Génomique forestière pour la conservation de la diversité génétique adaptative[5], [6] (Konstantin V. Krutovskii et David B. Neale[7])

INTRODUCTION

On entend par diversité génétique la base de l’aptitude des organismes à s’adapter aux changements survenant dans leur environnement par le biais de la sélection naturelle. Les populations présentant une faible variation génétique sont plus vulnérables à l’arrivée de nouveaux parasites ou de nouvelles maladies, à la pollution, au changement climatique et à la destruction de l’habitat dus aux activités humaines ou à d’autres catastrophes. L’incapacité de s’adapter aux changements augmente sensiblement le risque d’extinction. La gestion de la conservation de la diversité génétique visant à sauvegarder la diversité génétique adaptative devrait être fondée sur la connaissance de la base génétique d’adaptation.

La présente note est extraite d’un nouveau document de travail de la FAO. L’objectif consiste à décrire brièvement comment la diversité génétique adaptative peut être mesurée à l’aide de nouvelles méthodes de génétique moléculaire et des nouveaux progrès de la génomique forestière. Les conclusions sont résumées ci-après.

RÉSUMÉ DES RÉSULTATS ET CONCLUSIONS

L’étude de l’adaptation est fondamentale pour la foresterie et la conservation des ressources génétiques forestières.
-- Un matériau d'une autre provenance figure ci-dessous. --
Pathway: Carbon metabolism - Streptomyces antimycoticus
KEGG pathway sant01200
Organism: Streptomyces antimycoticus (Prokaryotes > Bacteria > Actinomycetota > Streptomyces)
Only part of this genome's gene assignments is listed here.
Class: Pathway map

[Pentose phosphate pathway (Pentose phosphate cycle) (module M00004, complete in this genome)]
Step 1: beta-D-Glucose 6-phosphate => D-Glucono-1,5-lactone 6-phosphate. beta-D-Glucose 6-phosphate + NADP+ <=> D-Glucono-1,5-lactone 6-phosphate + NADPH + H+ (R02736, EC 1.1.1.363, 1.1.1.49). Catalysed by glucose-6-phosphate 1-dehydrogenase: zwf (QR300_09835), zwf (QR300_32240). Alternatively: beta-D-Glucose 6-phosphate + NAD+ <=> D-Glucono-1,5-lactone 6-phosphate + NADH + H+ (R10907, EC 1.1.1.363). Catalysed by glucose-6-phosphate 1-dehydrogenase: zwf.
Step 2: D-Glucono-1,5-lactone 6-phosphate => 6-Phospho-D-gluconate. D-Glucono-1,5-lactone 6-phosphate + H2O <=> 6-Phospho-D-gluconate (R02035, EC 3.1.1.31). Catalysed by 6-phosphogluconolactonase: pgl (QR300_32230).
Step 3: 6-Phospho-D-gluconate => D-Ribulose 5-phosphate. 6-Phospho-D-gluconate + NADP+ <=> D-Ribulose 5-phosphate + CO2 + NADPH + H+ (R01528, EC 1.1.1.44). Catalysed by 6-phosphogluconate dehydrogenase: gndA (QR300_04520), gnd (QR300_09840), gnd (QR300_21905). Alternatively: 6-Phospho-D-gluconate + NAD+ <=> D-Ribulose 5-phosphate + CO2 + NADH + H+ (R10221, EC 1.1.1.343). Catalysed by 6-phosphogluconate dehydrogenase: gndA, gnd.
Step 4: D-Ribulose 5-phosphate <=> D-Xylulose 5-phosphate (R01529, EC 5.1.3.1). Catalysed by ribulose-phosphate 3-epimerase: rpe (QR300_08470).
Step 5: From the product of step 3: D-Ribulose 5-phosphate <=> D-Ribose 5-phosphate. D-Ribose 5-phosphate <=> D-Ribulose 5-phosphate (R01056, EC 5.3.1.6). Catalysed by ribose 5-phosphate isomerase B: QR300_28225.
Step 6: D-Ribose 5-phosphate + D-Xylulose 5-phosphate <=> Sedoheptulose 7-phosphate + D-Glyceraldehyde 3-phosphate. Sedoheptulose 7-phosphate + D-Glyceraldehyde 3-phosphate <=> D-Ribose 5-phosphate + D-Xylulose 5-phosphate (R01641, EC 2.2.1.1). Catalysed by transketolase: QR300_05410, tkt (QR300_09845), tkt (QR300_32250), QR300_34260, QR300_34265.
Step 7: Sedoheptulose 7-phosphate + D-Glyceraldehyde 3-phosphate <=> D-Erythrose 4-phosphate + D-Fructose 6-phosphate (R08575, EC 2.2.1.2). Catalysed by transaldolase: tal (QR300_32245).
Step 8: D-Erythrose 4-phosphate + D-Xylulose 5-phosphate <=> D-Fructose 6-phosphate + D-Glyceraldehyde 3-phosphate. D-Fructose 6-phosphate + D-Glyceraldehyde 3-phosphate <=> D-Erythrose 4-phosphate + D-Xylulose 5-phosphate (R01067, EC 2.2.1.1). Catalysed by transketolase: QR300_05410, tkt, QR300_34260, QR300_34265.
Step 9: D-Fructose 6-phosphate <=> alpha-D-Glucose 6-phosphate. alpha-D-Glucose 6-phosphate <=> D-Fructose 6-phosphate (R13199, EC 5.3.1.9). Catalysed by glucose-6-phosphate isomerase: pgi (QR300_32225).
Step 10: alpha-D-Glucose 6-phosphate <=> beta-D-Glucose 6-phosphate (R02739, EC 5.3.1.9). Catalysed by glucose-6-phosphate isomerase: pgi.

[Glycolysis (Embden-Meyerhof pathway), glucose => pyruvate (module M00001, complete in this genome)]
Step 1: alpha-D-Glucose => alpha-D-Glucose 6-phosphate. ATP + alpha-D-Glucose <=> ADP + alpha-D-Glucose 6-phosphate (R01786, EC 2.7.1.2). Catalysed by glucokinase: QR300_11465, QR300_24155, QR300_31260, QR300_36670. Alternatively: Polyphosphate + alpha-D-Glucose <=> Polyphosphate + alpha-D-Glucose 6-phosphate (R02189, EC 2.7.1.63). Catalysed by polyphosphate glucokinase: QR300_16665.
Step 2: alpha-D-Glucose 6-phosphate <=> D-Fructose 6-phosphate. Reaction R13199 (pgi), as in step 9 of module M00004.
Step 3: D-Fructose 6-phosphate => D-Fructose 1,6-bisphosphate. ATP + D-Fructose 6-phosphate <=> ADP + D-Fructose 1,6-bisphosphate (R00756, EC 2.7.1.11). Catalysed by ATP-dependent phosphofructokinase / diphosphate-dependent phosphofructokinase: QR300_06765, QR300_14660, QR300_22730, QR300_31295.
Step 4: D-Fructose 1,6-bisphosphate <=> Glycerone phosphate + D-Glyceraldehyde 3-phosphate (R01068, EC 4.1.2.13). Catalysed by fructose-bisphosphate aldolase, class II: QR300_01920, QR300_05205, fbaA (QR300_20795), QR300_34435.
Step 5: Glycerone phosphate <=> D-Glyceraldehyde 3-phosphate. D-Glyceraldehyde 3-phosphate <=> Glycerone phosphate (R01015, EC 5.3.1.1). Catalysed by triosephosphate isomerase (TIM): tpiA (QR300_32205).
Step 6: D-Glyceraldehyde 3-phosphate <=> 3-Phospho-D-glyceroyl phosphate. D-Glyceraldehyde 3-phosphate + Orthophosphate + NAD+ <=> 3-Phospho-D-glyceroyl phosphate + NADH + H+ (R01061, EC 1.2.1.12). Catalysed by glyceraldehyde 3-phosphate dehydrogenase (phosphorylating): gap (QR300_00135), QR300_03445, gap (QR300_32195), gap (QR300_41025).
Step 7: 3-Phospho-D-glyceroyl phosphate <=> 3-Phospho-D-glycerate. ATP + 3-Phospho-D-glycerate <=> ADP + 3-Phospho-D-glyceroyl phosphate (R01512, EC 2.7.2.3). Catalysed by phosphoglycerate kinase: QR300_32200.
Step 8: 3-Phospho-D-glycerate <=> 2-Phospho-D-glycerate. 2-Phospho-D-glycerate <=> 3-Phospho-D-glycerate (R01518, EC 5.4.2.11). Catalysed by 2,3-bisphosphoglycerate-dependent phosphoglycerate mutase: QR300_23770.
Step 9: 2-Phospho-D-glycerate <=> Phosphoenolpyruvate. 2-Phospho-D-glycerate <=> Phosphoenolpyruvate + H2O (R00658, EC 4.2.1.11). Catalysed by enolase 1/2/3: eno (QR300_25510).
Step 10: Phosphoenolpyruvate => Pyruvate. ATP + Pyruvate <=> ADP + Phosphoenolpyruvate (R00200, EC 2.7.1.40). Catalysed by pyruvate kinase: pyk (QR300_14675), pyk (QR300_31920).

[Citrate cycle (TCA cycle, Krebs cycle) (module M00009, complete in this genome)]
Step 1: Acetyl-CoA + Oxaloacetate <=> Citrate. Citrate + CoA <=> Acetyl-CoA + H2O + Oxaloacetate (R00351, EC 2.3.3.1). Catalysed by citrate synthase: QR300_24475, QR300_27675.
Step 2: Citrate => Isocitrate. Citrate <=> cis-Aconitate + H2O (R01325, EC 4.2.1.3). Catalysed by aconitate hydratase: acnA (QR300_12230), QR300_36225. Then: Isocitrate <=> cis-Aconitate + H2O (R01900, EC 4.2.1.3). Catalysed by aconitate hydratase: acnA, QR300_36225. Alternatively: Citrate <=> Isocitrate (R01324, EC 4.2.1.3). Catalysed by aconitate hydratase: acnA, QR300_36225.
Step 3: Isocitrate => 2-Oxoglutarate. Isocitrate + NADP+ <=> Oxalosuccinate + NADPH + H+ (R01899, EC 1.1.1.42). Catalysed by isocitrate dehydrogenase: QR300_09175. Then: Oxalosuccinate <=> 2-Oxoglutarate + CO2 (R00268, EC 1.1.1.42). Catalysed by isocitrate dehydrogenase: QR300_09175. Alternatively: Isocitrate + NADP+ <=> 2-Oxoglutarate + CO2 + NADPH + H+ (R00267, EC 1.1.1.42). Catalysed by isocitrate dehydrogenase: QR300_09175.
Step 4: 2-Oxoglutarate + Enzyme N6-(lipoyl)lysine => [Dihydrolipoyllysine-residue succinyltransferase] S-succinyldihydrolipoyllysine. 2-Oxoglutarate + Thiamin diphosphate <=> 3-Carboxy-1-hydroxypropyl-ThPP + CO2 (R00621, EC 1.2.4.2). Catalysed by multifunctional 2-oxoglutarate metabolism enzyme: QR300_15430. Then: 3-Carboxy-1-hydroxypropyl-ThPP + Enzyme N6-(lipoyl)lysine <=> [Dihydrolipoyllysine-residue succinyltransferase] S-succinyldihydrolipoyllysine + Thiamin diphosphate (R03316, EC 1.2.4.2). Catalysed by multifunctional 2-oxoglutarate metabolism enzyme: QR300_15430. Alternatively: 2-Oxoglutarate + Enzyme N6-(lipoyl)lysine <=> [Dihydrolipoyllysine-residue succinyltransferase] S-succinyldihydrolipoyllysine + CO2 (R01700, EC 1.2.4.2). Catalysed by multifunctional 2-oxoglutarate metabolism enzyme: QR300_15430.
Step 5: [Dihydrolipoyllysine-residue succinyltransferase] S-succinyldihydrolipoyllysine => Succinyl-CoA + Enzyme N6-(dihydrolipoyl)lysine. Succinyl-CoA + Enzyme N6-(dihydrolipoyl)lysine <=> CoA + [Dihydrolipoyllysine-residue succinyltransferase] S-succinyldihydrolipoyllysine (R02570, EC 2.3.1.61). Catalysed by multifunctional 2-oxoglutarate metabolism enzyme: QR300_15430.
Step 6: Enzyme N6-(dihydrolipoyl)lysine => Enzyme N6-(lipoyl)lysine. Enzyme N6-(dihydrolipoyl)lysine + NAD+ <=> Enzyme N6-(lipoyl)lysine + NADH + H+ (R07618, EC 1.8.1.4). Catalysed by dihydrolipoyl dehydrogenase: lpdA (QR300_04075), lpdA (QR300_31050).
* Alternative to steps 4-5: 2-Oxoglutarate <=> Succinyl-CoA. 2 Reduced ferredoxin + Succinyl-CoA + CO2 + 2 H+ <=> 2 Oxidized ferredoxin + 2-Oxoglutarate + CoA (R01197, EC 1.2.7.11, 1.2.7.3). Catalysed by 2-oxoglutarate/2-oxoacid ferredoxin oxidoreductase subunit alpha: QR300_19275; 2-oxoglutarate/2-oxoacid ferredoxin oxidoreductase subunit beta: QR300_19280.
Step 7: Succinyl-CoA <=> Succinate. ATP + Succinate + CoA <=> ADP + Orthophosphate + Succinyl-CoA (R00405, EC 6.2.1.5). Catalysed by succinyl-CoA synthetase alpha subunit: sucD (QR300_10465), sucD (QR300_24780); succinyl-CoA synthetase beta subunit: sucC (QR300_10470), sucC (QR300_24775).
Step 8: Succinate <=> Fumarate. Quinone + Succinate <=> Hydroquinone + Fumarate (R02164, EC 1.3.5.1). Catalysed by succinate dehydrogenase flavoprotein subunit: QR300_16435, sdhA (QR300_24960), QR300_38605; succinate dehydrogenase iron-sulfur subunit: QR300_16440, QR300_24955, QR300_38600; succinate dehydrogenase cytochrome b subunit: sdhC (QR300_24970), QR300_38610; succinate dehydrogenase membrane anchor subunit: QR300_24965.
Step 9: Fumarate <=> (S)-Malate. (S)-Malate <=> Fumarate + H2O (R01082, EC 4.2.1.2). Catalysed by fumarate hydratase, class I: QR300_16710; fumarate hydratase subunit alpha: QR300_35145; fumarate hydratase subunit beta: QR300_35140; fumarate hydratase, class II: QR300_16730, QR300_40310.
Step 10: (S)-Malate <=> Oxaloacetate. (S)-Malate + NAD+ <=> Oxaloacetate + NADH + H+ (R00342, EC 1.1.1.37). Catalysed by malate dehydrogenase: QR300_24825.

Les généticiens forestiers se sont appuyés pendant longtemps sur des essais au champ (expériences de jardins communautaires) et, dans une mesure moindre, sur les marqueurs moléculaires pour étudier les modes d’adaptation dans les arbres forestiers. Les essais au champ permettent d’estimer les paramètres génétiques des caractères mesurables, mais ils ne peuvent ni fournir des informations sur des gènes particuliers ni indiquer comment nombre d’entre eux participent à l’adaptation, ni dans quelle mesure la variation phénotypique peut être expliquée par la variation génétique dans les gènes.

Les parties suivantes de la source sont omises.